A GAO report, "Information Technology: State Department-Led Overseas Modernization Program Faces Management Challenges," said the State Department has adequate, though informal, management controls in place to keep the project on track through its prototype and pilot stages, which are set to conclude in September 2002.

But in the report released Nov. 16, the GAO recommended that the department needs "a much greater level of management discipline" to take the system to the operational level globally, especially because it will involve multiple agencies and their mission-critical work.

"Without these more rigorous controls, it is unlikely that State and its agency partners will deliver needed operational system capabilities on time and within budget," the report said.
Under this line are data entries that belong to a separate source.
Cardiolipin Biosynthesis CL(8:0/14:0/23:0/a-25:0) (SMP0230306)

Organism: Homo sapiens
Category: Metabolite Pathway / Metabolic

Description
Cardiolipin (CL) is an important component of the inner mitochondrial membrane where it constitutes about 20% of the total lipid composition. It is essential for the optimal function of numerous enzymes that are involved in mitochondrial energy metabolism (Wikipedia). Cardiolipin biosynthesis occurs mainly in the mitochondria, but there also exists an alternative synthesis route for CDP-diacylglycerol that takes place in the endoplasmic reticulum. This second route may supplement this pathway. All membrane-localized enzymes are coloured dark green in the image. First, dihydroxyacetone phosphate (or glycerone phosphate) from glycolysis is used by the cytosolic enzyme glycerol-3-phosphate dehydrogenase [NAD(+)] to synthesize sn-glycerol 3-phosphate. Second, the mitochondrial outer membrane enzyme glycerol-3-phosphate acyltransferase esterifies an acyl-group to the sn-1 position of sn-glycerol 3-phosphate to form 1-acyl-sn-glycerol 3-phosphate (lysophosphatidic acid or LPA). Third, the enzyme 1-acyl-sn-glycerol-3-phosphate acyltransferase converts LPA into phosphatidic acid (PA or 1,2-diacyl-sn-glycerol 3-phosphate) by esterifying an acyl-group to the sn-2 position of the glycerol backbone. PA is then transferred to the inner mitochondrial membrane to continue cardiolipin synthesis. Fourth, magnesium-dependent phosphatidate cytidylyltransferase catalyzes the conversion of PA into CDP-diacylglycerol. Fifth, CDP-diacylglycerol--glycerol-3-phosphate 3-phosphatidyltransferase synthesizes phosphatidylglycerophosphate (PGP). Sixth, phosphatidylglycerophosphatase and protein-tyrosine phosphatase dephosphorylates PGP to form phosphatidylglycerol (PG). Last, cardiolipin synthase catalyzes the synthesis of cardiolipin by transferring a phosphatidyl group from a second CDP-diacylglycerol to PG. It requires a divalent metal cation cofactor.

Reactions among these elements
1. Dihydroxyacetone phosphate + NADH => Glycerol 3-phosphate + NAD; catalyst: Glycerol-3-phosphate dehydrogenase [NAD(+)], cytoplasmic (GPD1)
2. Octanoyl-CoA + Glycerol 3-phosphate => Coenzyme A + LysoPA(8:0/0:0); catalyst: Glycerol-3-phosphate acyltransferase (GPAM)
3. LysoPA(8:0/0:0) + Tetradecanoyl-CoA  => Coenzyme A + PA(8:0/14:0); catalyst: 1-Acyl-sn-glycerol-3-phosphate acyltransferase epsilon

Proteins
Glycerol-3-phosphate dehydrogenase [NAD(+)], cytoplasmic (GPD1, P21695); 1-Acyl-sn-glycerol-3-phosphate acyltransferase epsilon (AGPAT5, Q9NUQ2); Phosphatidate cytidylyltransferase 2 (CDS2, O95674); CDP-diacylglycerol--glycerol-3-phosphate 3-phosphatidyltransferase, mitochondrial (PGS1, Q32NB8); Phosphatidylglycerophosphatase and protein-tyrosine phosphatase 1 (PTPMT1, Q8WUK0); Cardiolipin synthase (CRLS1, Q9UJA2); Glycerol-3-phosphate acyltransferase

Genes in the diagram
GPAM

Metabolites
Coenzyme A; Cytidine monophosphate; Cytidine triphosphate; Dihydroxyacetone phosphate; Glycerol 3-phosphate; Hydrogen Ion; LysoPA(8:0/0:0); NAD; NADH; Octanoyl-CoA; PA(8:0/14:0); PG(16:0/16:0); Phosphate; Pyrophosphate; Tetradecanoyl-CoA ; Water

References
PMID 16678169, PMID 21173190, PMID 22409430, PMID 16460752, PMID 24549054, PMID 7772607, PMID 14702039, PMID 17974005
A KEGG organism pathway
Organism: Pseudomonas alvandae B21-020 (Prokaryotes > Bacteria > other Gammaproteobacteria > Pseudomonas)

[Reaction sequence 1]
(1) GTP => Formamidopyrimidine nucleoside triphosphate. GTP + H2O <=> Formamidopyrimidine nucleoside triphosphate (R00428, EC 3.5.4.16). Catalysed by GTP cyclohydrolase IA: folE (LOY40_04585), folE (LOY40_07380); GTP cyclohydrolase IB: folE2 (LOY40_29000).
(2) Formamidopyrimidine nucleoside triphosphate => 2,5-Diaminopyrimidine nucleoside triphosphate. Formamidopyrimidine nucleoside triphosphate + H2O <=> 2,5-Diaminopyrimidine nucleoside triphosphate + Formate (R05046, EC 3.5.4.16). Catalysed by GTP cyclohydrolase IA: folE; GTP cyclohydrolase IB: folE2.
(3) 2,5-Diaminopyrimidine nucleoside triphosphate <=> 2,5-Diamino-6-(5'-triphosphoryl-3',4'-trihydroxy-2'-oxopentyl)-amino-4-oxopyrimidine (R05048, EC 3.5.4.16). Catalysed by GTP cyclohydrolase IA: folE; GTP cyclohydrolase IB: folE2.
(4) 2,5-Diamino-6-(5'-triphosphoryl-3',4'-trihydroxy-2'-oxopentyl)-amino-4-oxopyrimidine => 7,8-Dihydroneopterin 3'-triphosphate. 7,8-Dihydroneopterin 3'-triphosphate + H2O <=> 2,5-Diamino-6-(5'-triphosphoryl-3',4'-trihydroxy-2'-oxopentyl)-amino-4-oxopyrimidine (R04639, EC 3.5.4.16). Catalysed by GTP cyclohydrolase IA: folE; GTP cyclohydrolase IB: folE2.
(5) 7,8-Dihydroneopterin 3'-triphosphate => Dihydroneopterin phosphate. Reaction R04638. No gene of this genome is placed on this step.
(6) Dihydroneopterin phosphate => 7,8-Dihydroneopterin. Reaction R04621. No gene of this genome is placed on this step.
  Alternative to steps 5-6: 7,8-Dihydroneopterin 3'-triphosphate => 7,8-Dihydroneopterin. 7,8-Dihydroneopterin 3'-triphosphate + 3 H2O <=> 7,8-Dihydroneopterin + 3 Orthophosphate (R04620, EC 3.1.3.1). Catalysed by alkaline phosphatase D: LOY40_04135, LOY40_02615.
(7) 7,8-Dihydroneopterin => 6-(Hydroxymethyl)-7,8-dihydropterin. 7,8-Dihydroneopterin <=> Glycolaldehyde + 6-(Hydroxymethyl)-7,8-dihydropterin (R03504, EC 4.1.2.25). Catalysed by 7,8-dihydroneopterin aldolase/epimerase/oxygenase: folB (LOY40_26375).
(8) 6-(Hydroxymethyl)-7,8-dihydropterin => 6-Hydroxymethyl-7,8-dihydropterin diphosphate. ATP + 6-(Hydroxymethyl)-7,8-dihydropterin <=> AMP + 6-Hydroxymethyl-7,8-dihydropterin diphosphate (R03503, EC 2.7.6.3). Catalysed by 2-amino-4-hydroxy-6-hydroxymethyldihydropteridine diphosphokinase: folK (LOY40_24540), folK (LOY40_26370).
(9) From the product of step 7: 6-(Hydroxymethyl)-7,8-dihydropterin => Dihydropteroate. 6-(Hydroxymethyl)-7,8-dihydropterin + 4-Aminobenzoate <=> Dihydropteroate + H2O (R03066, EC 2.5.1.15). Catalysed by dihydropteroate synthase: folP (LOY40_04005).
(10) From the product of step 8: 6-Hydroxymethyl-7,8-dihydropterin diphosphate => Dihydropteroate. 6-Hydroxymethyl-7,8-dihydropterin diphosphate + 4-Aminobenzoate <=> Diphosphate + Dihydropteroate (R03067, EC 2.5.1.15). Catalysed by dihydropteroate synthase: folP.
(11) Dihydropteroate => Dihydrofolate. ATP + Dihydropteroate + L-Glutamate <=> ADP + Orthophosphate + Dihydrofolate (R02237, EC 6.3.2.12, 6.3.2.17). Catalysed by dihydrofolate synthase / folylpolyglutamate synthase: folC (LOY40_19550).
(12) Dihydrofolate <=> Tetrahydrofolate. Tetrahydrofolate + NAD+ <=> Dihydrofolate + NADH + H+ (R00936, EC 1.5.1.3). Catalysed by dihydrofolate reductase: LOY40_27510; dihydromonapterin reductase / dihydrofolate reductase: folM (LOY40_04590). Alternatively: Tetrahydrofolate + NADP+ <=> Dihydrofolate + NADPH + H+ (R00939, EC 1.5.1.3). Catalysed by dihydrofolate reductase: LOY40_27510; dihydromonapterin reductase / dihydrofolate reductase: folM.

[Reaction sequence 2]
(1) GTP => Formamidopyrimidine nucleoside triphosphate. Reaction R00428 (folE, folE2), as in step 1 of reaction sequence 1.
(2) Formamidopyrimidine nucleoside triphosphate => 2,5-Diaminopyrimidine nucleoside triphosphate. Reaction R05046 (folE, folE2), as in step 2 of reaction sequence 1.
(3) 2,5-Diaminopyrimidine nucleoside triphosphate => 2,5-Diamino-6-(5'-triphosphoryl-3',4'-trihydroxy-2'-oxopentyl)-amino-4-oxopyrimidine. Reaction R05048 (folE, folE2), as in step 3 of reaction sequence 1.
(4) 2,5-Diamino-6-(5'-triphosphoryl-3',4'-trihydroxy-2'-oxopentyl)-amino-4-oxopyrimidine => 7,8-Dihydroneopterin 3'-triphosphate. Reaction R04639 (folE, folE2), as in step 4 of reaction sequence 1.
(5) 7,8-Dihydroneopterin 3'-triphosphate => 6-Carboxy-5,6,7,8-tetrahydropterin. 7,8-Dihydroneopterin 3'-triphosphate + H2O <=> 6-Carboxy-5,6,7,8-tetrahydropterin + Acetaldehyde + Triphosphate (R09959, EC 4.1.2.50). Catalysed by 6-pyruvoyltetrahydropterin/6-carboxytetrahydropterin synthase: queD (LOY40_19740).
(6) 6-Carboxy-5,6,7,8-tetrahydropterin => 7-Carboxy-7-carbaguanine. 6-Carboxy-5,6,7,8-tetrahydropterin <=> 7-Carboxy-7-carbaguanine + Ammonia (R10002, EC 4.3.99.3). Catalysed by 7-carboxy-7-deazaguanine synthase: queE (LOY40_06045).
(7) 7-Carboxy-7-carbaguanine => 7-Cyano-7-carbaguanine. 2 ATP + Ammonia + 7-Carboxy-7-carbaguanine <=> 2 AMP + 2 Diphosphate + 7-Cyano-7-carbaguanine (R09978, EC 6.3.4.20). Catalysed by 7-cyano-7-deazaguanine synthase: queC (LOY40_02385), queC (LOY40_06050).
(8) 7-Cyano-7-carbaguanine => 7-Aminomethyl-7-carbaguanine. 7-Aminomethyl-7-carbaguanine + 2 NADP+ <=> 7-Cyano-7-carbaguanine + 2 NADPH + 2 H+ (R07605, EC 1.7.1.13). Catalysed by 7-cyano-7-deazaguanine reductase: queF (LOY40_09435).

[Reaction sequence 3]
(1) GTP => (8S)-3',8-Cyclo-7,8-dihydroguanosine 5'-triphosphate. GTP + S-Adenosyl-L-methionine + Reduced acceptor <=> (8S)-3',8-Cyclo-7,8-dihydroguanosine 5'-triphosphate + 5'-Deoxyadenosine + L-Methionine + Acceptor (R09394, EC 4.1.99.22). Catalysed by GTP 3',8-cyclase: moaA (LOY40_13935), LOY40_08325.
(2) (8S)-3',8-Cyclo-7,8-dihydroguanosine 5'-triphosphate => Precursor Z. (8S)-3',8-Cyclo-7,8-dihydroguanosine 5'-triphosphate + H2O <=> Precursor Z + Diphosphate (R11372, EC 4.6.1.17). Catalysed by cyclic pyranopterin monophosphate synthase: moaC (LOY40_05250).
(3) Precursor Z => Molybdopterin. Precursor Z + 2 Thiocarboxy-[sulfur-carrier protein] <=> Molybdopterin + 2 Sulfur-carrier protein (R09395, EC 2.8.1.12). Catalysed by molybdopterin synthase catalytic subunit: moaE (LOY40_05260).
(4) Molybdopterin => Adenylated molybdopterin. ATP + Molybdopterin <=> Diphosphate + Adenylated molybdopterin (R09726, EC 2.7.7.75). Catalysed by molybdopterin adenylyltransferase: moaB (LOY40_13855), moaB (LOY40_20020).
(5) Adenylated molybdopterin => Molybdoenzyme molybdenum cofactor. Adenylated molybdopterin + Molybdate <=> Molybdoenzyme molybdenum cofactor + AMP + H2O (R09735, EC 2.10.1.1). Catalysed by molybdopterin molybdotransferase: LOY40_13860, LOY40_20015.

[Further reactions]
  GTP => 2,5-Diamino-6-(5-phospho-D-ribosylamino)pyrimidin-4(3H)-one. GTP + 4 H2O <=> Formate + 2,5-Diamino-6-(5-phospho-D-ribosylamino)pyrimidin-4(3H)-one + 2 Orthophosphate (R00425, EC 3.5.4.25). Catalysed by GTP cyclohydrolase II: ribA (LOY40_25695); 3,4-dihydroxy 2-butanone 4-phosphate synthase / GTP cyclohydrolase II: ribBA (LOY40_25725), ribBA (LOY40_12195).
  7,8-Dihydroneopterin 3'-triphosphate => 6-Pyruvoyltetrahydropterin. 7,8-Dihydroneopterin 3'-triphosphate <=> 6-Pyruvoyltetrahydropterin + Triphosphate (R04286, EC 4.2.3.12). Catalysed by 6-pyruvoyltetrahydropterin/6-carboxytetrahydropterin synthase: queD.
  7,8-Dihydroneopterin 3'-triphosphate <=> 7,8-Dihydromonapterin 3'-triphosphate (R11082, EC 5.1.99.7). Catalysed by D-erythro-7,8-dihydroneopterin triphosphate epimerase: folX (LOY40_04580).
  7,8-Dihydroneopterin => 7,8-Dihydroxanthopterin. 7,8-Dihydroneopterin + Oxygen <=> 7,8-Dihydroxanthopterin + Formate + Glycolaldehyde (R11037, EC 1.13.11.81). Catalysed by 7,8-dihydroneopterin aldolase/epimerase/oxygenase: folB.
  7,8-Dihydroneopterin <=> 7,8-Dihydromonapterin (R11073, EC 5.1.99.8). Catalysed by 7,8-dihydroneopterin aldolase/epimerase/oxygenase: folB.
  7,8-Dihydromonapterin => 5,6,7,8-Tetrahydromonapterin. 5,6,7,8-Tetrahydromonapterin + NADP+ <=> 7,8-Dihydromonapterin + NADPH + H+ (R11019, EC 1.5.1.50). Catalysed by dihydromonapterin reductase / dihydrofolate reductase: folM.
  Dihydrofolate <=> Folate. Dihydrofolate + NAD+ <=> Folate + NADH + H+ (R02235, EC 1.5.1.3). Catalysed by dihydrofolate reductase: LOY40_27510.
  Folate => Tetrahydrofolate. Tetrahydrofolate + 2 NAD+ <=> Folate + 2 NADH + 2 H+ (R00937, EC 1.5.1.3). Catalysed by dihydrofolate reductase: LOY40_27510.
  Tetrahydrofolate <=> THF-L-glutamate. ATP + Tetrahydrofolate + L-Glutamate <=> ADP + Orthophosphate + THF-L-glutamate (R00942, EC 6.3.2.17). Catalysed by dihydrofolate synthase / folylpolyglutamate synthase: folC.
  Folate => Tetrahydrofolate. Tetrahydrofolate + 2 NADP+ <=> Folate + 2 NADPH + 2 H+ (R00940, EC 1.5.1.3). Catalysed by dihydrofolate reductase: LOY40_27510.
  Dihydrofolate <=> Folate. Dihydrofolate + NADP+ <=> Folate + NADPH + H+ (R02236, EC 1.5.1.3). Catalysed by dihydrofolate reductase: LOY40_27510.
  Tetrahydrobiopterin => 4a-Hydroxytetrahydrobiopterin. L-Phenylalanine + Tetrahydrobiopterin + Oxygen <=> L-Tyrosine + 4a-Hydroxytetrahydrobiopterin (R07211, EC 1.14.16.1). Catalysed by phenylalanine-4-hydroxylase: phhA (LOY40_21075).
  4a-Hydroxytetrahydrobiopterin => Dihydrobiopterin. 4a-Hydroxytetrahydrobiopterin <=> Dihydrobiopterin + H2O (R04734, EC 4.2.1.96). Catalysed by 4a-hydroxytetrahydrobiopterin dehydratase: LOY40_21080.
  7,8-Dihydrobiopterin => Tetrahydrobiopterin. Tetrahydrobiopterin + NADP+ <=> 7,8-Dihydrobiopterin + NADPH + H+ (R11765, EC 1.5.1.3). Catalysed by dihydrofolate reductase: LOY40_27510.
  Molybdoenzyme molybdenum cofactor => Guanylyl molybdenum cofactor. Molybdoenzyme molybdenum cofactor + GTP <=> Guanylyl molybdenum cofactor + Diphosphate (R11581, EC 2.7.7.77). Catalysed by molybdenum cofactor guanylyltransferase: mobA (LOY40_20025).
  Molybdoenzyme molybdenum cofactor => Cytidylyl molybdenum cofactor. Molybdoenzyme molybdenum cofactor + CTP <=> Cytidylyl molybdenum cofactor + Diphosphate (R11582, EC 2.7.7.76). Catalysed by molybdenum cofactor cytidylyltransferase: LOY40_08215.
  Chorismate => 4-Amino-4-deoxychorismate. Chorismate + L-Glutamine <=> 4-Amino-4-deoxychorismate + L-Glutamate (R01716, EC 2.6.1.85). Catalysed by para-aminobenzoate synthetase component I: pabB (LOY40_08740).
  4-Amino-4-deoxychorismate => 4-Aminobenzoate. 4-Amino-4-deoxychorismate <=> 4-Aminobenzoate + Pyruvate (R05553, EC 4.1.3.38). Catalysed by 4-amino-4-deoxychorismate lyase: pabC (LOY40_08290).
  THF-polyglutamate <=> THF-polyglutamate. ATP + THF-polyglutamate(n) + L-Glutamate <=> ADP + Orthophosphate + THF-polyglutamate(n+1) (R04241, EC 6.3.2.17). Catalysed by dihydrofolate synthase / folylpolyglutamate synthase: folC.

This pathway is Folate biosynthesis - Pseudomonas alvandae B21-020.
KEGG pathway pcas00790
Class: Metabolism > Metabolism of cofactors and vitamins

[Modules complete in this genome]
  Tetrahydrofolate biosynthesis, GTP => THF (M00126)
  Molybdenum cofactor biosynthesis, GTP => molybdenum cofactor (M00880)
  PreQ1 biosynthesis, GTP => 7-Aminomethyl-7-deazaguanine (M00988)
One subsystem of bin12.mdl (vicru93/Community-scale-metabolic-modelling-in-AD), a genome-scale metabolic model of an organism or community that the file does not name: 10 reactions and 11 genes.
The model file names no subsystems; reactions are grouped by the subsystem or pathway that their identifiers have in BiGG, VMH, KEGG or MetaCyc.

1. 1-Deoxy-D-xylulose-5-phosphate isomeroreductase, EC 1.1.1.267
   NADP + 2-C-methyl-D-erythritol4-phosphate ⇌ NADPH + H+ + 1-deoxy-D-xylulose5-phosphate  (cytosol)
   Genes: g_CALWZE01_s_.CDS.424_mRNA and g_CALWZE01_s_.CDS.424

2. 1-hydroxy-2-methyl-2-(E)-butenyl 4-diphosphate reductase (dmpp), EC 1.17.1.2
   NADH + H+ + 1-Hydroxy-2-methyl-2-butenyl 4-diphosphate → H2O + NAD + DMAPP  (cytosol)
   Genes: g_CALWZE01_s_.CDS.392

3. Dimethylallyl-diphosphate:isopentenyl-diphosphate, EC 2.5.1.1
   Isopentenyldiphosphate + DMAPP → PPi + H+ + Geranyldiphosphate  (cytosol)

4. Geranyl-diphosphate:isopentenyl-diphosphate geranyltrans-transferase, EC 2.5.1.10
   Isopentenyldiphosphate + Geranyldiphosphate → PPi + H+ + Farnesyldiphosphate  (cytosol)
   Genes: g_CALWZE01_s_.CDS.1993 and g_CALWZE01_s_.CDS.1993_mRNA

5. (2E,6E)-farnesyl-diphosphate:isopentenyl-diphosphate farnesyltranstransferase (adding 4 isopentenyl units), EC 2.5.1.30
   4 Isopentenyldiphosphate + Farnesyldiphosphate → 4 PPi + 4 H+ + all-trans-Heptaprenyl diphosphate  (cytosol)
   Genes: g_CALWZE01_s_.CDS.1190 and g_CALWZE01_s_.CDS.1190_mRNA

6. isopentenyl-diphosphate:NAD(P)+ oxidoreductase, EC 1.17.1.2
   NADPH + H+ + 1-Hydroxy-2-methyl-2-butenyl 4-diphosphate → H2O + NADP + Isopentenyldiphosphate  (cytosol)
   Genes: g_CALWZE01_s_.CDS.392

7. PPTT, EC 2.5.1.33, 2.5.1.-
   Isopentenyldiphosphate + pendp → PPi + H+ + all-trans-Hexaprenyl diphosphate  (cytosol)
   Genes: g_CALWZE01_s_.CDS.1190 and g_CALWZE01_s_.CDS.1190_mRNA

8. CTP: 2-C-Methyl-D-erythritol 4-phosphate cytidylyltransferase, EC 2.7.7.60
   CTP + 2-C-methyl-D-erythritol4-phosphate → PPi + 4--cytidine5-diphospho-2-C-methyl-D-erythritol  (cytosol)

9. ATP:4-(Cytidine 5'-diphospho)-2-C-methyl-D-erythritol 2-phosphotransferase, EC 2.7.1.148
   ATP + 4--cytidine5-diphospho-2-C-methyl-D-erythritol → ADP + H+ + 2-phospho-4--cytidine5-diphospho-2-C-methyl-D-erythritol  (cytosol)
   Genes: g_CALWZE01_s_.CDS.670_mRNA and g_CALWZE01_s_.CDS.670

10. 2-Phospho-4-(cytidine 5'-diphospho)-2-C-methyl-D-erythritol CMP-lyase (cyclizing), EC 4.6.1.12
   2-phospho-4--cytidine5-diphospho-2-C-methyl-D-erythritol ⇌ CMP + 2-C-methyl-D-erythritol2-4-cyclodiphosphate  (cytosol)
   Genes: g_CALWZE01_s_.CDS.1327 and g_CALWZE01_s_.CDS.1327_mRNA

Subsystem: Terpenoid backbone biosynthesis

In particular, the GAO stressed the need for the State Department to implement incremental investment practices. "Otherwise, it risks making a single, monolithic investment decision for the entire program," the report said. "This 'all or nothing' approach to investing in IT has historically resulted in agencies investing huge sums of money in systems that do not provide commensurate benefits... The need to avoid this pitfall was a major impetus for the investment management reforms of the Clinger-Cohen Act."

The State Department disagreed with the GAO recommendations, in large part because there has been no final decision about which of the many agencies involved will ultimately take the lead for the final stage.

The State Department regards OPICS as a high priority project. The department is investing $17 million in the prototype and pilot stages of the program, and its price tag is likely to run in excess of $300 million for the full implementation, according to a departmental spokesman. It also has attained high visibility post-Sept. 11, with Tom Ridge, director of the new Office of Homeland Security, interested in it as a possible model for other agencies' collaboration efforts.

The three systems integrators currently developing prototypes competing for use in the pilot are Accenture Ltd., Hamilton, Bermuda; Science Applications International Corp., San Diego; and SRA International Inc., Fairfax, Va.

Among the GAO's recommendations:

* Explicitly defining a multi-agency governance and funding structure for acquiring and deploying the system;

* Ensuring that time and resources and invested in economically justified, architecturally compliant increments of the operational system, and verifying that increments meet return-on-investment expectations before investing heavily in later increments;

* Having and using an overseas-presence enterprise architecture as a blueprint to guide and constrain system investments; and

* Having and following mature and disciplined software acquisition management capabilities.

The report was prepared at the request of the House International Relations Committee, chaired by Henry Hyde (R-Ill.).